HOW TO COMPLETE THIS TASK | The entries below contain a stretch that opens with the line containing "- Folate <=> Dihydrofolate. Dihydrofolate + NAD+" and closes with the line containing "- Glycerophospholipid metabolism: 129, 27"; set down that stretch exactly, both ends included, and nothing else.

Segment Start: DATASET CONTENT

Pathway: One carbon pool by folate - Aptenodytes forsteri (emperor penguin)
KEGG pathway afor00670
Organism: Aptenodytes forsteri (emperor penguin) (Eukaryotes > Animals > Birds > other Neoaves)
Only part of this genome's gene assignments is listed here.
Class: Metabolism > Metabolism of cofactors and vitamins

C1-unit interconversion, eukaryotes (module M00141, complete in this genome):
1. Tetrahydrofolate <=> 5,10-Methylenetetrahydrofolate. 5,10-Methylenetetrahydrofolate + Glycine + H2O <=> Tetrahydrofolate + L-Serine (R00945, EC 2.1.2.1). Catalysed by glycine hydroxymethyltransferase: SHMT2 (103901396), SHMT1 (103904914).
2. 5,10-Methylenetetrahydrofolate <=> 5,10-Methenyltetrahydrofolate. 5,10-Methylenetetrahydrofolate + NADP+ <=> 5,10-Methenyltetrahydrofolate + NADPH (R01220, EC 1.5.1.5). Catalysed by methylenetetrahydrofolate dehydrogenase (NADP+) / methenyltetrahydrofolate cyclohydrolase / formyltetrahydrofolate synthetase: MTHFD1 (103894073). Alternatively: 5,10-Methylenetetrahydrofolate + NAD+ <=> 5,10-Methenyltetrahydrofolate + NADH (R01218, EC 1.5.1.15). Catalysed by methylenetetrahydrofolate dehydrogenase(NAD+) / 5,10-methenyltetrahydrofolate cyclohydrolase: MTHFD2L (103898942), MTHFD2 (103903705).
3. 5,10-Methenyltetrahydrofolate <=> 10-Formyltetrahydrofolate. 5,10-Methenyltetrahydrofolate + H2O <=> 10-Formyltetrahydrofolate + H+ (R01655, EC 3.5.4.9). Catalysed by methylenetetrahydrofolate dehydrogenase (NADP+) / methenyltetrahydrofolate cyclohydrolase / formyltetrahydrofolate synthetase: MTHFD1; methylenetetrahydrofolate dehydrogenase(NAD+) / 5,10-methenyltetrahydrofolate cyclohydrolase: MTHFD2L, MTHFD2.
4. 10-Formyltetrahydrofolate <=> Tetrahydrofolate. Tetrahydrofolate + Formate + ATP <=> ADP + Orthophosphate + 10-Formyltetrahydrofolate (R00943, EC 6.3.4.3). Catalysed by methylenetetrahydrofolate dehydrogenase (NADP+) / methenyltetrahydrofolate cyclohydrolase / formyltetrahydrofolate synthetase: MTHFD1; monofunctional C1-tetrahydrofolate synthase, mitochondrial: MTHFD1L (103900779).

Betaine biosynthesis, choline => betaine (module M00555, complete in this genome):
1. Choline => Betaine aldehyde. Choline + Acceptor <=> Betaine aldehyde + Reduced acceptor (R01025, EC 1.1.99.1). Catalysed by choline dehydrogenase: CHDH (103903297).
2. Betaine aldehyde => Betaine. Betaine aldehyde + NAD+ + H2O <=> Betaine + NADH + 2 H+ (R02565, EC 1.2.1.8). Catalysed by aldehyde dehydrogenase family 7 member A1: ALDH7A1 (103903064). Alternatively: Betaine aldehyde + NADP+ + H2O <=> Betaine + NADPH + 2 H+ (R02566, EC 1.2.1.8). Catalysed by aldehyde dehydrogenase family 7 member A1: ALDH7A1.

Betaine metabolism, animals, betaine => glycine (module M00974, complete in this genome):
1. Betaine => N,N-Dimethylglycine. Betaine + L-Homocysteine <=> N,N-Dimethylglycine + L-Methionine (R02821, EC 2.1.1.5). Catalysed by betaine-homocysteine S-methyltransferase: 103899795.
2. N,N-Dimethylglycine => Sarcosine. N,N-Dimethylglycine + Tetrahydrofolate + Electron-transferring flavoprotein <=> Sarcosine + 5,10-Methylenetetrahydrofolate + Reduced electron-transferring flavoprotein (R01565, EC 1.5.8.4). Catalysed by dimethylglycine dehydrogenase: DMGDH (103899794).
3. Sarcosine => Glycine. Sarcosine + Tetrahydrofolate + Electron-transferring flavoprotein <=> Glycine + 5,10-Methylenetetrahydrofolate + Reduced electron-transferring flavoprotein (R00611, EC 1.5.8.3). Catalysed by sarcosine dehydrogenase: SARDH (103905337).

Methionine degradation (module M00035, partly present):
1. L-Methionine => S-Adenosyl-L-methionine. Orthophosphate + Diphosphate + S-Adenosyl-L-methionine <=> ATP + L-Methionine + H2O (R00177, EC 2.5.1.6). Catalysed by S-adenosylmethionine synthetase: 103895125, MAT1A (103898538), MAT2B (103904484).
2. S-Adenosyl-L-methionine => S-Adenosyl-L-homocysteine. S-Adenosyl-L-methionine + DNA cytosine <=> S-Adenosyl-L-homocysteine + 5-Methylcytosine in DNA (R04858, EC 2.1.1.37). Catalysed by DNA (cytosine-5)-methyltransferase 1: DNMT1 (103901565); DNA (cytosine-5)-methyltransferase 3: DNMT3A (103895543).
3. S-Adenosyl-L-homocysteine => L-Homocysteine. S-Adenosyl-L-homocysteine + H2O <=> Adenosine + L-Homocysteine (R00192, EC 3.13.2.1). Catalysed by adenosylhomocysteinase: AHCYL2 (103901730), AHCY (103902893), AHCYL1 (103908266).
4. L-Serine + L-Homocysteine => L-Cystathionine. Reaction R01290. No gene of this genome is placed on this step.

Further reactions:
- L-Cystathionine => L-Cysteine. L-Cystathionine + H2O <=> L-Cysteine + Ammonia + 2-Oxobutanoate (R01001, EC 4.4.1.1). Catalysed by cystathionine gamma-lyase: CTH (103898480).
- 5-Methyltetrahydrofolate <=> Tetrahydrofolate. 5-Methyltetrahydrofolate + L-Homocysteine <=> Tetrahydrofolate + L-Methionine (R00946, EC 2.1.1.13). Catalysed by 5-methyltetrahydrofolate--homocysteine methyltransferase: MTR (103901035).
- Tetrahydrofolate <=> 5,10-Methylenetetrahydrofolate. [Protein]-S8-aminomethyldihydrolipoyllysine + Tetrahydrofolate <=> Dihydrolipoylprotein + 5,10-Methylenetetrahydrofolate + Ammonia (R04125, EC 2.1.2.10). Catalysed by glycine cleavage system T protein (aminomethyltransferase): AMT (103900465).
- 5,10-Methylenetetrahydrofolate => 5-Methyltetrahydrofolate. 5-Methyltetrahydrofolate + NADP+ <=> 5,10-Methylenetetrahydrofolate + NADPH + H+ (R01224, EC 1.5.1.53). Catalysed by methylenetetrahydrofolate reductase (NADPH): MTHFR (103907443).
- 5,10-Methylenetetrahydrofolate <=> Dihydrofolate. dUMP + 5,10-Methylenetetrahydrofolate <=> Dihydrofolate + dTMP (R02101, EC 2.1.1.45). Catalysed by thymidylate synthase: TYMS (103904271).
- Dihydrofolate <=> Tetrahydrofolate. Tetrahydrofolate + NAD+ <=> Dihydrofolate + NADH + H+ (R00936, EC 1.5.1.3). Catalysed by dihydrofolate reductase: DHFR (103900349).
- Dihydrofolate <=> Tetrahydrofolate. Tetrahydrofolate + NADP+ <=> Dihydrofolate + NADPH + H+ (R00939, EC 1.5.1.3). Catalysed by dihydrofolate reductase: DHFR.
- 5,10-Methenyltetrahydrofolate => Folinic acid. Folinic acid <=> 5,10-Methenyltetrahydrofolate + H2O (R02300, EC 2.1.2.10). Catalysed by glycine cleavage system T protein (aminomethyltransferase): AMT.
- Folinic acid => 5,10-Methenyltetrahydrofolate. ATP + Folinic acid + H+ <=> ADP + Orthophosphate + 5,10-Methenyltetrahydrofolate (R02301, EC 6.3.3.2). Catalysed by 5-formyltetrahydrofolate cyclo-ligase: MTHFS (103896663).
- 5,10-Methenyltetrahydrofolate <=> 5-Formiminotetrahydrofolate. 5-Formiminotetrahydrofolate + H+ <=> 5,10-Methenyltetrahydrofolate + Ammonia (R02302, EC 4.3.1.4). Catalysed by glutamate formiminotransferase / formiminotetrahydrofolate cyclodeaminase: FTCD (103902136).
- 5-Formiminotetrahydrofolate <=> Tetrahydrofolate. 5-Formiminotetrahydrofolate + L-Glutamate <=> Tetrahydrofolate + N-Formimino-L-glutamate (R02287, EC 2.1.2.5). Catalysed by glutamate formiminotransferase / formiminotetrahydrofolate cyclodeaminase: FTCD.
- 5,10-Methenyltetrahydrofolate => Tetrahydrofolate. 5'-Phosphoribosylglycinamide + 5,10-Methenyltetrahydrofolate + H2O <=> 5'-Phosphoribosyl-N-formylglycinamide + Tetrahydrofolate (R04326, EC 2.1.2.2). Catalysed by phosphoribosylamine--glycine ligase / phosphoribosylglycinamide formyltransferase / phosphoribosylformylglycinamidine cyclo-ligase: GART (103901972), 103902070.
- Folinic acid => Tetrahydrofolate. Folinic acid + L-Glutamate <=> Tetrahydrofolate + N-Formyl-L-glutamate (R03189, EC 2.1.2.5). Catalysed by glutamate formiminotransferase / formiminotetrahydrofolate cyclodeaminase: FTCD.
- 10-Formyltetrahydrofolate => Tetrahydrofolate. 10-Formyltetrahydrofolate + NADP+ + H2O <=> Tetrahydrofolate + CO2 + NADPH + H+ (R00941, EC 1.5.1.6). Catalysed by formyltetrahydrofolate dehydrogenase: ALDH1L2 (103906509).
- 10-Formyltetrahydrofolate <=> Tetrahydrofolate. 10-Formyltetrahydrofolate + 5'-Phosphoribosylglycinamide <=> Tetrahydrofolate + 5'-Phosphoribosyl-N-formylglycinamide (R04325, EC 2.1.2.2). Catalysed by phosphoribosylamine--glycine ligase / phosphoribosylglycinamide formyltransferase / phosphoribosylformylglycinamidine cyclo-ligase: GART, 103902070.
- 10-Formyltetrahydrofolate <=> Tetrahydrofolate. 10-Formyltetrahydrofolate + 1-(5'-Phosphoribosyl)-5-amino-4-imidazolecarboxamide <=> Tetrahydrofolate + 1-(5'-Phosphoribosyl)-5-formamido-4-imidazolecarboxamide (R04560, EC 2.1.2.3). Catalysed by phosphoribosylaminoimidazolecarboxamide formyltransferase / IMP cyclohydrolase: ATIC (103903852).
- Glycine + S-Adenosyl-L-methionine => Sarcosine + S-Adenosyl-L-homocysteine. S-Adenosyl-L-methionine + Glycine <=> S-Adenosyl-L-homocysteine + Sarcosine (R00367, EC 2.1.1.20). Catalysed by glycine N-methyltransferase: 103893486.
- Folate => Tetrahydrofolate. Tetrahydrofolate + 2 NAD+ <=> Folate + 2 NADH + 2 H+ (R00937, EC 1.5.1.3). Catalysed by dihydrofolate reductase: DHFR.
- Folate => Tetrahydrofolate. Tetrahydrofolate + 2 NADP+ <=> Folate + 2 NADPH + 2 H+ (R00940, EC 1.5.1.3). Catalysed by dihydrofolate reductase: DHFR.
- Folate <=> Dihydrofolate. Dihydrofolate + NAD+ <=> Folate + NADH + H+ (R02235, EC 1.5.1.3). Catalysed by dihydrofolate reductase: DHFR.
- Folate <=> Dihydrofolate. Dihydrofolate + NADP+ <=> Folate + NADPH + H+ (R02236, EC 1.5.1.3). Catalysed by dihydrofolate reductase: DHFR.

Other genes on the map:
- GLDC (103894810): glycine dehydrogenase (decarboxylating), mitochondrial [K00281; EC 1.4.4.2]
- DLD (103907001): dihydrolipoyl dehydrogenase, mitochondrial [K00382; EC 1.8.1.4]
- GCSH (103897344): glycine cleavage system H protein, mitochondrial [K02437]

Modules complete in this genome:
- C1-unit interconversion, eukaryotes (M00141)
- Betaine biosynthesis, choline => betaine (M00555)
- Glycine cleavage system (M00621)
- Betaine metabolism, animals, betaine => glycine (M00974)
EMBL GEMs Corallococcus coralloides DSM 2259: genome-scale metabolic model of Corallococcus coralloides DSM 2259
Built automatically with CarveMe from the RefSeq genome (Machado et al. 2018, PMID 30192979).

The model has 1786 reactions, 1268 metabolites and 929 genes. Metabolites by compartment: cytosol 877, periplasm 220, extracellular space 171.
The model file names no subsystems; reactions are grouped by the subsystem or pathway that their identifiers have in BiGG, VMH, KEGG or MetaCyc.

Subsystems (reactions, genes):
- Exchange and demand reactions: 172, 0
- Glycerophospholipid metabolism: 129, 27
- Transport, Inner Membrane: 128, 45
- Cofactor and Prosthetic Group Biosynthesis: 127, 122
- Nucleotide Salvage Pathway: 117, 74
- Cell Envelope Biosynthesis: 112, 58
- Transport, Outer Membrane Porin: 98, 7
- Alternate Carbon Metabolism: 89, 88
- Transport: 57, 49
- Membrane Lipid Metabolism: 51, 35
- Inorganic Ion Transport and Metabolism: 47, 32
- Lipopolysaccharide Biosynthesis / Recycling: 39, 17
- Arginine and proline metabolism: 38, 40
- Murein Recycling: 31, 21
- Reactions with no subsystem: 27, 22
- Transport, extracellular: 26, 17
- Transport, Outer Membrane: 24, 4
- Purine and Pyrimidine Biosynthesis: 24, 22
- Glycolysis / Gluconeogenesis: 23, 35
- Methionine Metabolism: 20, 16
- Tyrosine, Tryptophan, and Phenylalanine Metabolism: 19, 31
- Histidine metabolism: 16, 20
- Cysteine Metabolism: 15, 25
- Oxidative Phosphorylation: 14, 21
- Threonine and Lysine Metabolism: 13, 23
- Amino acids and related molecules: 12, 9
- Membrane Metabolism: 12, 6
- Murein Biosynthesis: 12, 11
- Citric Acid Cycle: 11, 15
- Nitrogen metabolism: 11, 8
- Pentose phosphate pathway: 11, 12
- Valine, leucine, and isoleucine metabolism: 10, 6
- Glycine and Serine Metabolism: 10, 15
- Pyruvate metabolism: 9, 14
- Alanine and Aspartate Metabolism: 9, 13
- Folate Metabolism: 9, 8
- Nucleotides and nucleic acids: 8, 4
- Tyrosine metabolism: 7, 6
- Aromatic Compounds Degradation, B Ketoadipate pathway: 7, 6
- Vitamins and Cofactor Biosynthesis: 7, 5
- Lipids: 6, 6
- Carbohydrates and related molecules: 6, 6
- Lysine metabolism: 6, 5
- Fatty acid activation: 6, 7
- Glutamate metabolism: 6, 8
- Anaplerotic Reactions: 6, 8
- Aromatic Compounds Degradation, Toluene Pathway: 5, 3
- Aromatic Compound degradation: 5, 2
- Pyrimidine metabolism: 5, 4
- Valine, leucine and isoleucine degradation: 5, 4
- 4 hydroxyphenylacetate catabolism: 4, 3
- Butanoate metabolism: 4, 5
- Nucleotide Metabolism: 4, 4
- Sulfur metabolism: 4, 4
- Methylglyoxal Metabolism: 4, 8
- Membrane bioenergetics: 4, 3
- Fatty Acid Metabolism: 4, 1
- Central Metabolism: 4, 7
- NAD Metabolism: 4, 6
- Fatty Acid Degradation: 3, 9
- Propanoate metabolism: 3, 4
- TCA cycle: 3, 6
- Glycerolipid metabolism: 3, 8
- Energy Metabolism: 3, 5
- Sterol Biosynthesis: 3, 2
- Glycine, serine, alanine, and threonine metabolism: 3, 3
- Nucleotides: 2, 3
- Amino Acid Metabolism: 2, 2
- Glycine, serine and threonine metabolism: 2, 1
- Alternate Carbon and Nitrogen source, Amines and Polyamines Metabolism: 2, 2
- Purine metabolism: 2, 2
- Folate biosynthesis: 2, 1
- Riboflavin metabolism: 2, 2
- Polyprenyl Metabolism: 2, 1
- Photosynthesis: 2, 1
- Glyoxylate and dicarboxylate metabolism: 2, 6
- Glyoxylate Metabolism: 2, 2
- Putative Transporters: 2, 0
- Fructose and mannose metabolism: 2, 2
- Biomass and maintenance functions: 2, 3
- Gluconeogenesis: 2, 1
- Respiration: 2, 2
- Ubiquinone and other terpenoid-quinone biosynthesis: 1, 1
- Benzoate degradation: 1, 2
- Urea cycle and metabolism of amino groups: 1, 2
- Coenzymes and prosthetic groups: 1, 1
- Redox Metabolism: 1, 4
- Ubiquinone Biosynthesis: 1, 1
- Alanine, aspartate and glutamate metabolism: 1, 1
- Cellulose Metabolism: 1, 0
- Other Amino Acid Metabolism: 1, 2
- Other function: 1, 1
- UTP/CTP de novo Synthesis: 1, 1
- Methane metabolism: 1, 2
- Phosphate and sulfur: 1, 0
- Glycolysis: 1, 2
- Galactose metabolism: 1, 0
- Glutathione metabolism: 1, 2
- Terpenoid backbone biosynthesis: 1, 1
- Citrate cycle (TCA cycle): 1, 1
- Channel-type facilitator: 1, 2
- Anaplerotic Pathway: 1, 0
- Respiratory chain: 1, 0
- Laminarine Metabolism: 1, 1
- Starch and sucrose metabolism: 1, 1
- Inositol phosphate metabolism: 1, 2
- 1 2 Propanediol Catabolism: 1, 1
- Inositol Metabolism: 1, 1
- Nicotinate and nicotinamide metabolism: 1, 1
- Other: 1, 0
- Nitrite metabolism: 1, 1
- Aromatic Acid Breakdown: 1, 1
- Vitamin B6 metabolism: 1, 2
- Pyridoxine Metabolism: 1, 1
- Alternate Carbon source: 1, 0
- PEP-dependent transporter: 1, 0
- Secondary transporters: 1, 0
- Lipopolysaccharide biosynthesis: 1, 1
- Cofactor and Prosthetic Group Metabolism: 1, 4
- ATP-driven transport: 1, 5
- Tryptophan metabolism: 1, 5
- UREA CYCLE: 1, 0

Biomass reaction Biomass reaction: 0.000215957 10-Formyltetrahydrofolate + 0.497466 L-Alanine + 0.000215957 S-Adenosyl-L-methionine + 0.286451 L-Arginine + 0.233442 L-Asparagine + 0.233442 L-Aspartate + 52.4155 ATP + 0.00504062 Calcium + 0.00504062 Chloride + 0.000557809 Coenzyme A + 9.68419e-05 Co2+ + 0.129292 CTP + 0.000686609 Cu2+ + 0.0886878 L-Cysteine + 0.0253397 DATP + 0.0261638 DCTP + 0.0261638 DGTP + 0.0253397 DTTP + 0.000215957 Flavin adenine dinucleotide oxidized + 0.00650293 Fe2+ + 0.00756142 Fe3+ + 0.254849 L-Glutamine + 0.254849 L-Glutamate + 0.59329 Glycine + 0.208303 GTP + 47.0666 H2O + 0.0917461 L-Histidine + 0.281354 L-Isoleucine + 0.189029 Potassium + 0.436303 L-Leucine + 0.332324 L-Lysine + 0.148832 L-Methionine + 0.00840103 Magnesium + 0.000215957 5,10-Methylenetetrahydrofolate + 0.000669178 Mn2+ + 9.68419e-05 Menaquinol 8 + 0.00177318 Nicotinamide adenine dinucleotide + 0.000432883 Nicotinamide adenine dinucleotide phosphate + 0.179414 L-Phenylalanine + 0.214074 L-Proline + 0.000215957 Pyridoxal 5'-phosphate + 0.000215957 Riboflavin + 0.208977 L-Serine + 0.004201 Sulfate + 0.000215957 5,6,7,8-Tetrahydrofolate + 0.000215957 Thiamine diphosphate + 0.245675 L-Threonine + 0.0550478 L-Tryptophan + 0.133541 L-Tyrosine + 0.0968419 Undecaprenyl-diphospho-N-acetylmuramoyl-(N-acetylglucosamine)-L-ala-D-glu-meso-2,6-diaminopimeloyl-D-ala-D-ala + 0.139553 UTP + 0.409798 L-Valine + 0.000330231 Zinc => 52.2462 ADP + 52.2462 H+ + 52.242 Phosphate + 0.749462 Diphosphate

Segment End: DATASET CONTENT

WRITTEN SOLUTION |
- Folate <=> Dihydrofolate. Dihydrofolate + NAD+ <=> Folate + NADH + H+ (R02235, EC 1.5.1.3). Catalysed by dihydrofolate reductase: DHFR.
- Folate <=> Dihydrofolate. Dihydrofolate + NADP+ <=> Folate + NADPH + H+ (R02236, EC 1.5.1.3). Catalysed by dihydrofolate reductase: DHFR.

Other genes on the map:
- GLDC (103894810): glycine dehydrogenase (decarboxylating), mitochondrial [K00281; EC 1.4.4.2]
- DLD (103907001): dihydrolipoyl dehydrogenase, mitochondrial [K00382; EC 1.8.1.4]
- GCSH (103897344): glycine cleavage system H protein, mitochondrial [K02437]

Modules complete in this genome:
- C1-unit interconversion, eukaryotes (M00141)
- Betaine biosynthesis, choline => betaine (M00555)
- Glycine cleavage system (M00621)
- Betaine metabolism, animals, betaine => glycine (M00974)
EMBL GEMs Corallococcus coralloides DSM 2259: genome-scale metabolic model of Corallococcus coralloides DSM 2259
Built automatically with CarveMe from the RefSeq genome (Machado et al. 2018, PMID 30192979).

The model has 1786 reactions, 1268 metabolites and 929 genes. Metabolites by compartment: cytosol 877, periplasm 220, extracellular space 171.
The model file names no subsystems; reactions are grouped by the subsystem or pathway that their identifiers have in BiGG, VMH, KEGG or MetaCyc.

Subsystems (reactions, genes):
- Exchange and demand reactions: 172, 0
- Glycerophospholipid metabolism: 129, 27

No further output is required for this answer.